Twinning is a risk factor for birth defects. Using population-based data from the Utah Birth Defect Network and the Utah Department of Health Vital Records, we investigated whether twinning increases the risk of major structural birth defects in live-born opposite-sex (OS) and same-sex (SS) twins as proxies for monozygotic and dizygotic twins, respectively. We also assessed whether maternal age modified the association between twinning and birth defects. All resident live-born singleton (n = 492,143) and twin (n = 13,596) infants issued a Utah birth certificate and delivered from 1999 through 2008 were included. Unadjusted and adjusted odds ratios (aORs) with 95% confidence intervals were calculated for each birth defect using unconditional logistic regression. Birth defects were slightly more likely to occur in SS (aOR = 1.94; 95% confidence interval, 1.70-2.21) than OS (aOR = 1.55; 95% confidence interval, 1.27-1.90) twins. The aORs stratified by maternal age did not show a trend for any twin type when calculated for all birth defects combined.
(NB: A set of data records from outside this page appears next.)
LOC103856775, LOC103856834, LOC103856842, LOC103856851, LOC103856866, LOC103856868, LOC103856892, LOC103856906, LOC103856907, LOC103856981, LOC103856983, LOC103856985, LOC103856994, LOC103857041, LOC103857042, LOC103857044, LOC103857109, LOC103857122, LOC103857139, LOC103857140, LOC103857191, LOC103857203, LOC103857311, LOC103857322, LOC103857334,
LOC103857351, LOC103857384, LOC103857387, LOC103857398, LOC103857402, LOC103857405, LOC103857478, LOC103857480, LOC103857483, LOC103857484, LOC103857527, LOC103857529, LOC103857586, LOC103857589, LOC103857642, LOC103857661, LOC103857686, LOC103857701, LOC103857776, LOC103857801, LOC103857811, LOC103857820, LOC103857846, LOC103857852, LOC103857867,
LOC103857877, LOC103858002, LOC103858006, LOC103858010, LOC103858046, LOC103858052, LOC103858055, LOC103858056, LOC103858060, LOC103858069, LOC103858082, LOC103858088, LOC103858106, LOC103858107, LOC103858111, LOC103858119, LOC103858145, LOC103858195, LOC103858196, LOC103858256, LOC103858258, LOC103858260, LOC103858261, LOC103858284, LOC103858315,
LOC103858326, LOC103858351, LOC103858352, LOC103858438, LOC103858445, LOC103858499, LOC103858502, LOC103858536, LOC103858564, LOC103858568, LOC103858586, LOC103858628, LOC103858629, LOC103858676, LOC103858684, LOC103858706, LOC103858707, LOC103858761, LOC103858774, LOC103858851, LOC103858913, LOC103858924, LOC103858929, LOC103858949, LOC103858977,
LOC103858978, LOC103859005, LOC103859027, LOC103859092, LOC103859106, LOC103859120, LOC103859121, LOC103859148, LOC103859150, LOC103859166, LOC103859167, LOC103859198, LOC103859225, LOC103859260, LOC103859267, LOC103859312, LOC103859328, LOC103859330, LOC103859335, LOC103859337, LOC103859426, LOC103859432, LOC103859437, LOC103859447, LOC103859449,
LOC103859658, LOC103859659, LOC103859673, LOC103859732, LOC103859764, LOC103859767, LOC103859787, LOC103859809, LOC103859842, LOC103859846, LOC103859866, LOC103859869, LOC103859874, LOC103859897, LOC103859983, LOC103859986, LOC103859998, LOC103860014, LOC103860024, LOC103860053, LOC103860065, LOC103860126, LOC103860127, LOC103860142, LOC103860149,
LOC103860164, LOC103860172, LOC103860174, LOC103860184, LOC103860203, LOC103860231, LOC103860271, LOC103860273, LOC103860292, LOC103860303, LOC103860311, LOC103860462, LOC103860558, LOC103860563, LOC103860603, LOC103860639, LOC103860645, LOC103860646, LOC103860682, LOC103860686, LOC103860694, LOC103860700, LOC103860705, LOC103860715, LOC103860731,
LOC103860746, LOC103860790, LOC103860851, LOC103860878, LOC103860884, LOC103860903, LOC103860910, LOC103860926, LOC103860932, LOC103860966, LOC103860989, LOC103861016, LOC103861036, LOC103861063, LOC103861079, LOC103861098, LOC103861104, LOC103861137, LOC103861149, LOC103861155, LOC103861241, LOC103861247, LOC103861258, LOC103861294, LOC103861339,
LOC103861349, LOC103861426, LOC103861462, LOC103861499, LOC103861570, LOC103861602, LOC103861642, LOC103861646, LOC103861649, LOC103861667, LOC103861671, LOC103861672, LOC103861751, LOC103861764, LOC103861777, LOC103861785, LOC103861804, LOC103861818, LOC103861891, LOC103861893, LOC103861907, LOC103861942, LOC103861959, LOC103861991, LOC103862029,
LOC103862037, LOC103862044, LOC103862051, LOC103862080, LOC103862118, LOC103862132, LOC103862159, LOC103862199, LOC103862208, LOC103862219, LOC103862266, LOC103862269, LOC103862316, LOC103862317, LOC103862336, LOC103862353, LOC103862362, LOC103862379, LOC103862407, LOC103862425, LOC103862447, LOC103862468, LOC103862474, LOC103862491, LOC103862528,
LOC103862537, LOC103862538, LOC103862575, LOC103862612, LOC103862623, LOC103862624, LOC103862646, LOC103862693, LOC103862756, LOC103862817, LOC103862872, LOC103862905, LOC103862918, LOC103862936, LOC103862960, LOC103862979, LOC103863012, LOC103863059, LOC103863063, LOC103863068, LOC103863097, LOC103863106, LOC103863184, LOC103863206, LOC103863208,
LOC103863241, LOC103863244, LOC103863258, LOC103863270, LOC103863287, LOC103863290, LOC103863316, LOC103863347, LOC103863352, LOC103863356, LOC103863368, LOC103863397, LOC103863405, LOC103863423, LOC103863424, LOC103863425, LOC103863426, LOC103863427, LOC103863428, LOC103863433, LOC103863459, LOC103863460, LOC103863495, LOC103863511, LOC103863569,
LOC103863604, LOC103863638, LOC103863651, LOC103863666, LOC103863688, LOC103863694, LOC103863727, LOC103863741, LOC103863800, LOC103863803, LOC103863829, LOC103863834, LOC103863863, LOC103863894, LOC103863898, LOC103863902, LOC103863949, LOC103863953, LOC103863982, LOC103863992, LOC103863995, LOC103864005, LOC103864021, LOC103864024, LOC103864044,
LOC103864091, LOC103864105, LOC103864111, LOC103864146, LOC103864153, LOC103864154, LOC103864168, LOC103864169, LOC103864224, LOC103864258, LOC103864262, LOC103864268, LOC103864289, LOC103864290, LOC103864316, LOC103864321, LOC103864326, LOC103864330, LOC103864332, LOC103864345, LOC103864357, LOC103864379, LOC103864396, LOC103864397, LOC103864413,
LOC103864418, LOC103864429, LOC103864434, LOC103864435, LOC103864437, LOC103864444, LOC103864448, LOC103864455, LOC103864463, LOC103864488, LOC103864533, LOC103864575, LOC103864586, LOC103864605, LOC103864614, LOC103864669, LOC103864675, LOC103864698, LOC103864724, LOC103864728, LOC103864778, LOC103864798, LOC103864806, LOC103864833, LOC103864842,
LOC103864850, LOC103864866, LOC103864885, LOC103864909, LOC103864955, LOC103865021, LOC103865025, LOC103865028, LOC103865043, LOC103865051, LOC103865081, LOC103865085, LOC103865113, LOC103865114, LOC103865142, LOC103865149, LOC103865160, LOC103865236, LOC103865255, LOC103865279, LOC103865290, LOC103865291, LOC103865298, LOC103865318, LOC103865376,
LOC103865409, LOC103865417, LOC103865449, LOC103865450, LOC103865455, LOC103865481, LOC103865482, LOC103865503, LOC103865506, LOC103865508, LOC103865514, LOC103865540, LOC103865546, LOC103865552, LOC103865557, LOC103865558, LOC103865564, LOC103865567, LOC103865585, LOC103865650, LOC103865652, LOC103865669, LOC103865676, LOC103865681, LOC103865707,
LOC103865718, LOC103865741, LOC103865825, LOC103865870, LOC103865888, LOC103865913, LOC103865914, LOC103865917, LOC103865962, LOC103865975, LOC103865983, LOC103865993, LOC103866052, LOC103866069, LOC103866088, LOC103866101, LOC103866111, LOC103866123, LOC103866174, LOC103866199, LOC103866208, LOC103866251, LOC103866270, LOC103866282, LOC103866284,
LOC103866305, LOC103866316, LOC103866321, LOC103866341, LOC103866347, LOC103866362, LOC103866366, LOC103866375, LOC103866396, LOC103866423, LOC103866429, LOC103866445, LOC103866471, LOC103866479, LOC103866482, LOC103866490, LOC103866523, LOC103866527, LOC103866536, LOC103866551, LOC103866559, LOC103866603, LOC103866615, LOC103866665, LOC103866666,
LOC103866667, LOC103866683, LOC103866684, LOC103866691, LOC103866700, LOC103866704, LOC103866746, LOC103866760, LOC103866769, LOC103866774, LOC103866775, LOC103866794, LOC103866806, LOC103866815, LOC103866824, LOC103866834, LOC103866840, LOC103866886, LOC103866901, LOC103866921, LOC103866982, LOC103866992, LOC103866995, LOC103867016, LOC103867042,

However, trends were observed for coarctation, pyloric stenosis, and shaft or penoscrotal hypospadias in OS twins; microcephaly, anotia/microtia, conotruncal defects, membranous ventricular septal defects, pyloric stenosis, all hypospadias, and craniosynostosis in SS twins; and tetralogy of Fallot, right ventricular outflow tract obstructions, renal agenesis/hypoplasia, and craniosynostosis in all twins. All twin types have an increased risk for birth defects compared with singletons. SS twins have the highest risk, presumably due to the influence of monozygotic twins. The risk for birth defects in twins was not significantly modified by the mother's age.